Era a noite de 11 de março, há mais de um mês: o primeiro-ministro da Itália, Giuseppe Conte, assinou o decreto que transformou toda a Itália em uma zona de guerra, uma medida anunciada dois dias antes em face do avanço de contágios e mortes, que primeiramente haviam sido dramaticamente subestimados.

Tudo fechou, excluindo as atividades essenciais, até 25 de março: “A Itália fecha por duas semanas”, era a manchete de Corriere della Sera. O efeito desse grande esforço, disse então Conte, só veremos em algumas semanas. Cálculo lógico: se a incubação do vírus pode durar até 14 dias, é somente após esse período que teremos uma diminuição nas infecções. Em 11 de março, havia 12.462 casos e 827 mortes no total.

Chegamos em 25 de março e vimos os efeitos desse grande esforço: o número total de casos registrados subiu para 74.386, mas os mortos subiram para 7.503. O aumento de casos era previsível, mas a multiplicação das mortes por quase dez não estava exatamente nos planos.

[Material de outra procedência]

Pantothenate kinase 3 (gene PANK3, UniProt Q08DA5, BMDBP01212)

Organism: Bos taurus
Type: enzyme
EC: 2.7.1.33
General function: Involved in ATP binding
Specific function: Plays a role in the physiological regulation of the intracellular CoA concentration.

Reactions:
Pantetheine + Adenosine triphosphate => Pantetheine 4'-phosphate + ADP
Adenosine triphosphate + D-Pantothenoyl-L-cysteine => ADP + 4-Phosphopantothenoylcysteine
3-Phosphoglyceric acid + Adenosine triphosphate => Glyceric acid 1,3-biphosphate + ADP

Associated metabolites:
ADP

Pathways:
CoA from (R)-pantothenate: step 1/5; Coenzyme A biosynthesis; Cofactor biosynthesis; Gluconeogenesis (SMP0087223); Pantothenate and CoA Biosynthesis (SMP0087207)
G cgb00052 in Corynebacterium glutamicum ATCC 13032
Subsystem of iCBG21FR (BioModels MODEL2102050001), a genome-scale metabolic model of Corynebacterium glutamicum ATCC 13032. It holds 9 reactions and 10 genes.

- Sucrose 6-phosphate + H2O → D-Fructose + D-Glucose 6-phosphate in the cytosol. Beta-fructofuranosidase (EC 3.2.1.26), encoded by lcl_NC_006958_1_prot_WP_011014131_1_1083 or lcl_NC_006958_1_prot_WP_020948636_1_2521.
- D-Glucose 1-phosphate ⇌ D-Glucose 6-phosphate in the cytosol. Phosphoglucomutase (EC 5.4.2.5, 5.4.2.8, 5.4.2.2), encoded by lcl_NC_006958_1_prot_WP_011014410_1_1465 or lcl_NC_006958_1_prot_WP_011015199_1_2420.
- ATP + D-Galactose ⇌ Alpha-D-Galactose 1-phosphate + H+ + ADP in the cytosol. Galactokinase (EC 2.7.1.6), encoded by lcl_NC_006958_1_prot_WP_003856970_1_2121.
- H+ + UTP + D-Glucose 1-phosphate → Diphosphate + UDPglucose in the cytosol. UTP-glucose-1-phosphate uridylyltransferase (irreversible) (EC 2.7.7.9, 2.7.7.64), encoded by lcl_NC_006958_1_prot_WP_003858460_1_857.
- UDPglucose ⇌ UDPgalactose in the cytosol. UDPglucose 4-epimerase (EC 5.1.3.2), encoded by lcl_NC_006958_1_prot_WP_011013564_1_319 or lcl_NC_006958_1_prot_WP_011014754_1_1820 or lcl_NC_006958_1_prot_WP_011265533_1_342.
- Raffinose + H2O → Melibiose + D-Fructose in the cytosol. Raffinose hydrolyzing enzyme (EC 3.2.1.26), encoded by lcl_NC_006958_1_prot_WP_011014131_1_1083 or lcl_NC_006958_1_prot_WP_020948636_1_2521.
- H2O + Sucrose → D-Fructose + D-Glucose in the cytosol. Sucrose hydrolyzing enzyme (EC 2.4.1.10, 2.4.1.4, 3.2.1.26, 3.2.1.48, 3.2.1.10, 3.2.1.20, 2.4.1.9), encoded by lcl_NC_006958_1_prot_WP_011014131_1_1083 or lcl_NC_006958_1_prot_WP_020948636_1_2521.
- ATP + D-Glucose → H+ + ADP + D-Glucose 6-phosphate in the cytosol. Hexokinase (D-glucose:ATP) (EC 2.7.1.1, 2.7.1.2), encoded by lcl_NC_006958_1_prot_WP_011014942_1_2078.
- DTDPglucose ⇌ Dtdp-galactose in the cytosol. UDPglucose 4-epimerase, encoded by lcl_NC_006958_1_prot_WP_011013564_1_319.

Genes: lcl_NC_006958_1_prot_WP_011014131_1_1083, lcl_NC_006958_1_prot_WP_020948636_1_2521, lcl_NC_006958_1_prot_WP_003856970_1_2121, lcl_NC_006958_1_prot_WP_003858460_1_857, lcl_NC_006958_1_prot_WP_011014942_1_2078, lcl_NC_006958_1_prot_WP_011014410_1_1465, lcl_NC_006958_1_prot_WP_011015199_1_2420, lcl_NC_006958_1_prot_WP_011013564_1_319, lcl_NC_006958_1_prot_WP_011014754_1_1820, lcl_NC_006958_1_prot_WP_011265533_1_342
starch biosynthesis

13 reactions in ModelSEED biochemistry, ordered through shared intermediates.

1. ATP:alpha-D-glucose-1-phosphate adenylyltransferase (rxn00695): ATP + H+ + Glucose-1-phosphate <=> PPi + ADPglucose. EC 2.7.7.27; dG'0 -0.1 +/- 0.0 kcal/mol (openTECR)
2. unnamed reaction (rxn41005): ADPglucose + 1-4-alpha-D-Glucan <=> ADP + Alpha-Amyloses. EC 2.4.1.242
3. unnamed reaction (rxn40630): Amylopectin + Alpha-Amyloses <=> Starch
4. alpha-D-Glucose 1-phosphate 1,6-phosphomutase (rxn00704): Glucose-1-phosphate <=> D-glucose-6-phosphate. EC 5.4.2.2, 5.4.2.5; dG'0 -1.7 +/- 0.6 kcal/mol (openTECR)
5. Glucose 6 Phosphate Isomerase (rxn33838): D-glucose-6-phosphate <=> beta-D-Fructose 6-phosphate. EC 5.3.1.9; dG'0 0.7 +/- 0.3 kcal/mol (openTECR)
6. glucose-6-phosphate isomerase (rxn20522): beta-D-Glucose 6-phosphate <=> beta-D-Fructose 6-phosphate. EC 5.3.1.9; dG'0 0.7 +/- 0.3 kcal/mol (openTECR)
7. beta-D-Glucose 6-phosphate ketol-isomerase (rxn02380): beta-D-Glucose 6-phosphate <=> D-fructose-6-phosphate. EC 5.3.1.9; dG'0 0.7 +/- 0.3 kcal/mol (openTECR)
8. ADP-glucose:1,4-alpha-D-glucan 4-alpha-D-glucosyltransferase (rxn06165): ADP => ADPglucose. EC 2.4.1.21; dG'0 -62.3 +/- 1.7 kcal/mol (dGPredictor)
9. phosphoglucose mutase (rxn20583): Glucose-1-phosphate <=> alpha-D-Glucose 6-phosphate. EC 5.4.2.2; dG'0 -1.7 +/- 0.6 kcal/mol (openTECR)
10. unnamed reaction (rxn45117): 1-4-alpha-D-Glucan <=> Alpha-6-alpha-14-glucans
11. unnamed reaction (rxn44453): Alpha-6-alpha-14-glucans <=> Amylopectin
12. unnamed reaction (rxn48441): H2O <=> Malto-Oligosaccharides
13. unnamed reaction (rxn46914): Alpha-Amyloses <=> Amylopectin

Classes: Glycogen and Starch Biosynthesis; Polysaccharide Biosynthesis; Glycan Biosynthesis; Glycan Pathways; Carbohydrate Biosynthesis

Contains: D-sorbitol biosynthesis I
Compound: Pentachlorobenzene
KEGG compound C18141
Also called: 1,2,3,4,5-Pentachlorobenzene; PCB

[Properties]
- Formula: C6HCl5
- Exact mass: 247.8521
- Mol weight: 250.33

[Cross-references]
- CAS: 608-93-5
- PubChem: 96024358
- ChEBI: 47136
- PDB-CCD: 5CL[PDBj]
- J-GLOBAL: J2.078H
Organism: Streptococcus gordonii str. Challis substr. CH1
Source: RegPrecise 3
Regulator type: RNA regulatory element
Size: 3 genes in 1 operons
Method: comparative genomics reconstruction; positions are relative to the first gene's start codon

Regulated operons:
Operon glyQ-glyS-ylaC
  Element: TAATCTTTTTTAGAA... at -255 (score 47.5)
  glyQ (SGO_0568): Glycyl-tRNA synthetase alpha chain (EC 6.1.1.14)
  glyS (SGO_0569): Glycyl-tRNA synthetase beta chain (EC 6.1.1.14)
  ylaC (SGO_0570): hypothetical protein

Regulon: T-box(Gly) regulon
Biological process: Amino acid metabolism
Effector: Gly-tRNA
Regulator family: RF00230
Regulog: T-box(Gly) - Streptococcaceae
Phytol
KEGG compound C01389

Properties
- Formula: C20H40O
- Exact mass: 296.3079
- Mol weight: 296.53

Reactions
- Chlorophyll a + H2O <=> Chlorophyllide + Phytol (R05618, EC 3.1.1.14)
- Chlorophyll b + H2O <=> Chlorophyllide b + Phytol (R09068, EC 3.1.1.14)
- CTP + Phytol <=> CDP + Phytyl phosphate (R10659, EC 2.7.1.182)
- Acyl-CoA + Phytol <=> Fatty acid phytyl ester + CoA (R13298, EC 2.3.1.314)

Classification
- Lipids > PR  Prenol lipids > PR01 Isoprenoids > PR0104 C20 isoprenoids (diterpenes) > PR010401 Acyclic diterpenoids
- Phytochemical compounds > Terpenoids > Diterpenoids (C20) > Linear diterpenes

Cross-references
- CAS: 7541-49-3 150-86-7
- PubChem: 4582
- ChEBI: 17327
- LIPIDMAPS: LMPR0104010002
- KNApSAcK: C00003467
- J-GLOBAL: J541.931J J6.120D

Desde então, outros vinte dias de segregação nos domicílios e de inatividade econômica se passaram e alcançamos 162.488 casos totais apurados (mas o número, como sabemos, é altamente subestimado), enquanto as mortes ultrapassaram 21 mil, com um crescimento que continua a ser cerca de 600 por dia (ou seja, mais de 463 no total contabilizado até 9 de março, o dia em que o governo decidiu bloquear).

Portanto, não vimos os resultados anunciados em 11 de março duas semanas depois, e nem agora que se passou mais de um mês, embora com um esforço de otimismo continuemos a dizer que estamos no auge. Além disso, nos últimos dias, foi declarado por várias partes que mesmo o número de mortes é definitivamente maior do que o que é registrado oficialmente. Seria o suficiente para questionar a estratégia "fique em casa". Ou pelo menos, para se fazer algumas perguntas sobre por que o bloqueio não funcionou.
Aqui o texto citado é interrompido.